Demokrasi Adına Seçimler Sabote Ediliyor

Mısır’da yakılıp yıkılan kurumların, öldürülen insanların, yağmalanan mekânların tamamı İslamcılara ait olmasına rağmen “Yeni Firavun” veya “Diktatör” gibi yaftalarının anında Mursi’ye isnat edilmesi psikolojik harp unsurlarının başarısını tescilliyor gibi görülebilir. Ancak şimdilik kaydıyla bir başarı söz konusudur. Çünkü Mısır’da devrimi zaferle taçlandıracak kadrolar arasında Mursi’den başkaca seçilmiş hiç kimse yok.

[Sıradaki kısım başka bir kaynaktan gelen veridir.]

Porphyrin and chlorophyll metabolism in Pseudomonas japonica
Subsystem of 256466.0 (lanl/friendlyNets), a genome-scale metabolic model of Pseudomonas japonica. It holds 40 reactions and 37 genes.
The model file names no subsystems; reactions are grouped by the subsystem or pathway that their identifiers have in BiGG, VMH, KEGG or MetaCyc.

- UroporphyrinogenI + 4 H+ → CoproporphyrinogenI + 4 CO2 in the cytosol. Uroporphyrinogen I carboxy-lyase (EC 4.1.1.37), encoded by SNS19876.1.
- Precorrin 2 + S-Adenosyl-L-methionine ⇌ Precorrin 3A + S-Adenosyl-homocysteine + H+ in the cytosol. S-Adenosyl-L-methionine:precorrin-4 C20-methyltransferase (EC 2.1.1.130), encoded by SNS98208.1.
- S-Adenosyl-L-methionine + Precorrin 5 + H2O ⇌ S-Adenosyl-homocysteine + Acetate + Precorrin 6A + 2 H+ in the cytosol. Precorrin 5 <=> Precorrin 6X (EC 2.1.1.152), encoded by SNS47226.1.
- Precorrin 4 + S-Adenosyl-L-methionine ⇌ S-Adenosyl-homocysteine + H+ + Precorrin 5 in the cytosol. S-adenosyl-L-methionine:precorrin-4 C11 methyltransferase (EC 2.1.1.133), encoded by SNS08940.1.
- S-Adenosyl-L-methionine + Cobalt-precorrin 5B ⇌ Cobalt-precorrin 6 + S-Adenosyl-homocysteine + H+ in the cytosol. S-adenosyl-L-methionine:cobalt-precorrin-5B (C1)-methyltransferase (EC 2.1.1.195), encoded by SNS98139.1.
- Precorrin 3B + S-Adenosyl-L-methionine ⇌ S-Adenosyl-homocysteine + 2 H+ + Precorrin 4 in the cytosol. S-Adenosyl-L-methionine:precorrin-3B C17-methyltransferase (EC 2.1.1.131), encoded by SNS98231.1.
- NADP + Precorrin 6B ⇌ NADPH + H+ + Precorrin 6A in the cytosol. precorrin-6Y:NADP+ oxidoreductase (EC 1.3.1.54), encoded by SNS98126.1.
- 2 5-Aminolevulinate → 2 H2O + H+ + Porphobilinogen in the cytosol. 5-aminolevulinate hydro-lyase (adding 5-aminolevulinate and cyclizing; porphobilinogen-forming) (EC 4.2.1.24), encoded by SNS16957.1.
- 4 Porphobilinogen + H2O → Hydroxymethylbilane + 4 NH3 in the cytosol. porphobilinogen:(4-[2-carboxyethyl]-3-[carboxymethyl]pyrrol-2-yl)methyltransferase (hydrolysing) (EC 2.5.1.61, 4.3.1.8), encoded by SNS16472.1.
- Hydroxymethylbilane ⇌ UroporphyrinogenIII + H2O in the cytosol. Hydroxymethylbilane hydro-lyase(cyclizing) (EC 4.2.1.75), encoded by SNS16505.1.
- 4 H+ + UroporphyrinogenIII → 4 CO2 + CoproporphyrinogenIII in the cytosol. Uroporphyrinogen-III carboxy-lyase (EC 4.1.1.37), encoded by SNS19876.1.
- CoproporphyrinogenIII + 2 S-Adenosyl-L-methionine → ProtoporphyrinogenIX + 2 5'-Deoxyadenosine + 2 CO2 + 2 L-Methionine in the cytosol. coproporphyrinogen-III:S-adenosyl-L-methionine oxidoreductase(decarboxylating) (EC 1.3.98.3, 1.3.99.22), encoded by SNS35220.1.
- O2 + 2 H+ + CoproporphyrinogenIII → 2 H2O + 2 CO2 + ProtoporphyrinogenIX in the cytosol. Coproporphyrinogen:oxygen oxidoreductase(decarboxylating) (EC 1.3.3.3), encoded by SNT02773.1.
- NAD + Precorrin 2 ⇌ Sirohydrochlorin + NADH + 2 H+ in the cytosol. S-Adenosyl-L-methionine:uroporphyrin-III C-methyltransferase (EC 1.3.1.76), encoded by SNS51126.1.
- Siroheme + 2 H+ ⇌ Sirohydrochlorin + Fe2+ in the cytosol. S-Adenosyl-L-methionine:uroporphyrin-III C-methyltransferase (EC 4.99.1.4), encoded by SNS51126.1.
- 4 Fe2+ + O2 + 4 H+ → 2 H2O + 4 fe3 in the cytosol. Fe(II):oxygen oxidoreductase (EC 1.16.3.1), encoded by SNR93559.1 or SNT35175.1.
- Protoporphyrin + Fe2+ ⇌ Heme + 2 H+ in the cytosol. protoheme ferro-lyase (protoporphyrin-forming) (EC 4.99.1.1), encoded by SNT10480.1.
- Heme + Farnesyldiphosphate + H2O → hemeO + PPi + H+ in the cytosol. protoheme IX farnesyltransferase (EC 2.5.1.-), encoded by SNT01712.1 or SNS24231.1.
- L-Threonine phosphate + H+ → CO2 + (R)-1-Aminopropan-2-yl phosphate in the cytosol. L-threonine-O-3-phosphate carboxy-lyase (EC 4.1.1.81), encoded by SNS81486.1.
- (R)-1-Aminopropan-2-yl phosphate + Adenosylcobyric acid + ATP → Adenosyl cobinamide phosphate + ADP + Phosphate + H+ in the cytosol. adenosylcobyric acid:(R)-1-aminopropan-2-yl phosphate ligase (EC 6.3.1.10), encoded by SNS81509.1.
- GTP + Adenosyl cobinamide phosphate → Adenosylcobinamide-GDP + PPi + H+ in the cytosol. Adenosyl cobinamide phosphate guanyltransferase (EC 2.7.7.62), encoded by SNS81442.1.
- alpha-Ribazole + Adenosylcobinamide-GDP ⇌ Calomide + H+ + GMP in the cytosol. Adenosylcobalamin 5'-phosphate synthase (EC 2.7.8.26), encoded by SNS81374.1.
- 5-Aminolevulinate ⇌ L-Glutamate1-semialdehyde in the cytosol. (S)-4-Amino-5-oxopentanoate 4,5-aminomutase (EC 5.4.3.8), encoded by SNS40443.1 or SNS39308.1.
- NADPH + H+ + L-Glutamyl-tRNA-Glu ⇌ NADP + L-Glutamate1-semialdehyde + tRNA-Glu in the cytosol. L-glutamate-semialdehyde: NADP+ oxidoreductase(L-glutamyl-tRNA(Glu)-forming) (EC 1.2.1.70), encoded by SNT10738.1.
- tRNA-Glu + ATP + L-Glutamate → L-Glutamyl-tRNA-Glu + PPi + AMP + H+ in the cytosol. L-Glutamate:tRNA(Glu) ligase (AMP-forming) (EC 6.1.1.17, 6.1.1.24), encoded by SNS67150.1.
- Cobalt-precorrin 5 + H2O ⇌ Cobalt-precorrin 5B + Acetaldehyde in the cytosol. cobalt-precorrin 5A acylhydrolase (EC 3.7.1.12), encoded by SNS08951.1.
- Precorrin 6B + 2 S-Adenosyl-L-methionine → Precorrin 8 + CO2 + 2 S-Adenosyl-homocysteine + 2 H+ in the cytosol. S-Adenosyl-L-methionine:1-precorrin-6Y C5,15-methyltransferase (C-12-decarboxylating) (EC 2.1.1.132), encoded by SNS98167.1.
- 3 H+ + Precorrin 8 ⇌ Hydrogenobyrinate in the cytosol. Precorrin 8X 11,12-methylmutase (EC 5.4.1.2, 5.4.99.61), encoded by SNS98186.1.
- Co2+ + Hydrogenobyrinate diamide + H2O + ATP → Cob(II)yrinate diamide + ADP + Phosphate + 2 H+ in the cytosol. hydrogenobyrinic-acid-a,c-diamide:cobalt cobalt-ligase (ADP-forming) (EC 6.6.1.2), encoded by SNS09013.1.
- FMNH2 + 2 Cob(II)yrinate diamide ⇌ FMN + 3 H+ + 2 Cob(I)yrinate diamide in the cytosol. cob(II)yrinic acid-a,c-diamide:FMN oxidoreductase (EC 1.16.8.1), encoded by SNT06143.1.
- Cob(I)yrinate diamide + ATP + H+ → Triphosphate + Adenosyl cobyrinate diamide in the cytosol. ATP:cob(I)yrinic acid-a,c-diamide Cobeta-adenosyltransferase (EC 2.5.1.17), encoded by SNS81733.1 or SNR90031.1.
- 4 H2O + 4 ATP + 4 L-Glutamine + Adenosyl cobyrinate diamide → 4 ADP + 4 Phosphate + 4 L-Glutamate + 4 H+ + Adenosylcobyric acid in the cytosol. adenosylcobyric acid synthase (glutamine-hydrolysing) (EC 6.3.5.10), encoded by SNS81464.1.
- 1-Aminopropan-2-ol + ATP + Adenosylcobyric acid → ADP + Phosphate + H+ + Adenosyl cobinamide in the cytosol. adenosylcobyric acid:(R)-1-aminopropan-2-ol ligase (ADP-forming) (EC 6.3.1.10), encoded by SNS81509.1.
- Adenosyl cobinamide + ATP → ADP + H+ + Adenosyl cobinamide phosphate in the cytosol. Adenosyl cobinamide kinase (EC 2.7.1.156), encoded by SNS81442.1.
- GTP + Adenosyl cobinamide → GDP + H+ + Adenosyl cobinamide phosphate in the cytosol. rxn04413 (EC 2.7.1.156), encoded by SNS81442.1.
- Cobinamide + ATP + H+ → Triphosphate + Adenosyl cobinamide in the cytosol. ATP:cobinamide Cobeta-adenosyltransferase (EC 2.5.1.17), encoded by SNS81733.1 or SNS81733.1 or SNR90031.1.
- ATP + Cbl → Calomide + Triphosphate in the cytosol. ATP:cob(I)alamin Co-beta-adenosyltransferase (EC 2.5.1.17), encoded by SNR90031.1 or SNS81733.1.
- Cobyrinate + 2 H2O + 2 ATP + 2 L-Glutamine → 2 ADP + 2 Phosphate + 2 L-Glutamate + 2 H+ + Cob(II)yrinate diamide in the cytosol. cobyrinate:L-glutamine amido-ligase (ADP-forming) (EC 6.3.5.11), encoded by SNS81557.1.
- Dimethylbenzimidazole + Nicotinate ribonucleotide ⇌ H+ + Niacin + alpha-Ribazole 5'-phosphate in the cytosol. Nicotinate-nucleotide:dimethylbenzimidazole phospho-D-ribosyltransferase (EC 2.4.2.21), encoded by SNS81418.1.
- alpha-Ribazole 5'-phosphate + H2O → alpha-Ribazole + Phosphate in the cytosol. alpha-ribazole 5-phosphate phosphatase (EC 3.1.3.73), encoded by SNS81397.1.

Genes: SNS47226.1, SNS19876.1, SNS81509.1, SNS98208.1, SNS16472.1, SNS16505.1, SNS81733.1, SNR90031.1, SNS67150.1, SNT01712.1, SNS24231.1, SNS16957.1, SNS51126.1, SNS81486.1, SNS81442.1, SNS40443.1, SNS39308.1, SNS81464.1, SNS35220.1, SNS08951.1, SNS98167.1, SNS09013.1, SNS08940.1, SNT06143.1, SNS98139.1, SNS81397.1, SNT02773.1, SNS81374.1, SNS98231.1, SNS81557.1, SNR93559.1, SNT35175.1, SNS81418.1, SNS98186.1, SNS98126.1, SNT10738.1, SNT10480.1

Devletin televizyonunu, radyosunu, gazetesini kontrol etme imkânlarına sahip olmamış bir cumhurbaşkanının despotik teamüller üzerine yapılandırılmış asker ve polise, yargı ve bürokrasiye karşı iktidarını kabul ettirebilmesi zorlu bir imtihan sürecini aşmayı gerektirir. Sadece ABD, AB ve İsrail’in değil Suudi Arabistan ve İran’dan Türkiye’nin Kemalistlerine, liberallerine, sosyalistlerine kadar çok sayıda güç odağının hesaplarını bozmanın bedelini ödüyor Mısır halkı.

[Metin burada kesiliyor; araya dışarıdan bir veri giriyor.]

- N-Acetyl-D-glucosamine 6-phosphate <=> D-Glucosamine 6-phosphate. N-Acetyl-D-glucosamine 6-phosphate + H2O <=> D-Glucosamine 6-phosphate + Acetate (R02059, EC 3.5.1.25). Catalysed by N-acetylglucosamine-6-phosphate deacetylase: GLAREA_00044, GLAREA_10959.
- cis-4-Hydroxy-D-proline <=> 1-Pyrroline-4-hydroxy-2-carboxylate. cis-4-Hydroxy-D-proline + Oxygen <=> 1-Pyrroline-4-hydroxy-2-carboxylate + Hydrogen peroxide (R04221, EC 1.4.3.3). Catalysed by D-amino-acid oxidase: GLAREA_00037, GLAREA_09629, GLAREA_09933, GLAREA_12736.
- 3-(Methylthio)propanoate <=> 1,2-Dihydroxy-5-(methylthio)pent-1-en-3-one. 1,2-Dihydroxy-5-(methylthio)pent-1-en-3-one + Oxygen <=> 3-(Methylthio)propanoate + Formate + CO (R07363, EC 1.13.11.53). Catalysed by 1,2-dihydroxy-3-keto-5-methylthiopentene dioxygenase: GLAREA_07086.
- 1-Aminocyclopropane-1-carboxylate <=> 2-Oxobutanoate. 1-Aminocyclopropane-1-carboxylate + H2O <=> 2-Oxobutanoate + Ammonia (R00997, EC 3.5.99.7). Catalysed by 1-aminocyclopropane-1-carboxylate deaminase: GLAREA_10936.
- Ethylene oxide <=> Ethylene glycol. Ethylene oxide + H2O <=> Ethylene glycol (R05842, EC 3.3.2.10). Catalysed by soluble epoxide hydrolase / lipid-phosphate phosphatase: GLAREA_02712, GLAREA_04148, GLAREA_09895, GLAREA_12612.
- Methanol <=> Formaldehyde. Methanol + Oxygen <=> Formaldehyde + Hydrogen peroxide (R00608, EC 1.1.3.13). Catalysed by alcohol oxidase: GLAREA_02973, GLAREA_06765, GLAREA_10773, GLAREA_12622.
- Phytic acid <=> 1-Diphosinositol pentakisphosphate. ATP + Phytic acid <=> ADP + 1-Diphosinositol pentakisphosphate (R05799, EC 2.7.4.24). Catalysed by inositol-hexakisphosphate/diphosphoinositol-pentakisphosphate 1-kinase: GLAREA_07997.
- 1-Diphosinositol pentakisphosphate <=> 1D-myo-Inositol 1,5-bis(diphosphate) 2,3,4,6-tetrakisphosphate. ATP + 1-Diphosinositol pentakisphosphate <=> ADP + 1D-myo-Inositol 1,5-bis(diphosphate) 2,3,4,6-tetrakisphosphate (R10548, EC 2.7.4.21). Catalysed by inositol-hexakisphosphate 5-kinase: GLAREA_10869.
- Phytic acid <=> 5-PP-InsP5. ATP + Phytic acid <=> ADP + 5-PP-InsP5 (R09087, EC 2.7.4.21). Catalysed by inositol-hexakisphosphate 5-kinase: GLAREA_10869.
- 5-PP-InsP5 <=> 1D-myo-Inositol 1,5-bis(diphosphate) 2,3,4,6-tetrakisphosphate. ATP + 5-PP-InsP5 <=> ADP + 1D-myo-Inositol 1,5-bis(diphosphate) 2,3,4,6-tetrakisphosphate (R08964, EC 2.7.4.24). Catalysed by inositol-hexakisphosphate/diphosphoinositol-pentakisphosphate 1-kinase: GLAREA_07997.
- Lactosylceramide <=> Globotriaosylceramide. H2O + Globotriaosylceramide <=> D-Galactose + Lactosylceramide (R05961, EC 3.2.1.22). Catalysed by alpha-galactosidase: GLAREA_00060, GLAREA_05542, GLAREA_07717, GLAREA_09373, GLAREA_09964.
- Globotriaosylceramide <=> Globoside. H2O + Globoside <=> N-Acetyl-D-galactosamine + Globotriaosylceramide (R05963, EC 3.2.1.52). Catalysed by hexosaminidase: GLAREA_00729.
- GM3 <=> GM2. GM2 + H2O <=> GM3 + N-Acetyl-D-galactosamine (R06004, EC 3.2.1.52). Catalysed by hexosaminidase: GLAREA_00729.
- Pectate <=> D-Galacturonate. Pectate + H2O <=> D-Galacturonate + Pectate (R01982, EC 3.2.1.15, 3.2.1.67). Catalysed by polygalacturonase: GLAREA_00667, GLAREA_10107, GLAREA_10958; galacturan 1,4-alpha-galacturonidase: GLAREA_08437, GLAREA_09917.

Katleden, yağmalayan üstelik de halkın iradesine set çekmek üzere despotik rejimin artıklarıyla beraber “Tahrir Devrimcileri” numarası çeken Mısır’ın “sahte muhalifleri, çakma özgürlükçüleri” başarısızlığa mahkûmlar. Çünkü İslam coğrafyasında bu dönemden itibaren ABD ve AB’nin uzantılarına, İsrail’in işbirlikçilerine, yolsuzluğa ve yozlaşmaya karşı İslamcıların geçit vermesi mümkün değil.

Mursi’ye karşı sokaklara çıkan muhalefetin özellikle İsrail’in Gazze saldırısı sonrasında şiddeti daha bir tırmandırmasının tesadüf olamayacağı ortadadır. Sadece Suriye’deki Baas rejimin değil Ürdün’deki kraliyet rejiminin de sarsıldığı bir vasatta Filistin direnişini İsrail karşısında güçlü kılan temel faktörün Mısır’da yaşanan devrim süreci olduğundan kimin şüphesi var?

Sadece Hüsnü Mübarek, Muammer Kaddafi, Zeynelabidin bin Ali, Beşşar Esed, Kral Abdullah gibi despotlar değil Mısır’daki, Libya’daki, Tunus’taki, Suriye’deki, Ürdün’deki liberaller, sosyalistler, ulusalcılar da İslam coğrafyası ve toplumuna Batı’dan zor yoluyla ithal edilmişlerdir. Bunlardaki köksüzlük ve yabancılık İslam düşmanlığının, halk korkusunun sadece bir sonucudur. Bu sebeple demokrasi, İslamcıların iktidarına mani olduğu oranda meşru ve makbuldür.

İşte seçimsiz demokrasi, halksız cumhuriyet, dinsizleştiren laiklik modellerinin İslam coğrafyası için önemi buradan kaynaklanıyor. Ama hiç kimse boş hayallere ya da yersiz korkulara kapılmasın. Onları sandığa gömen tarihe de gömer.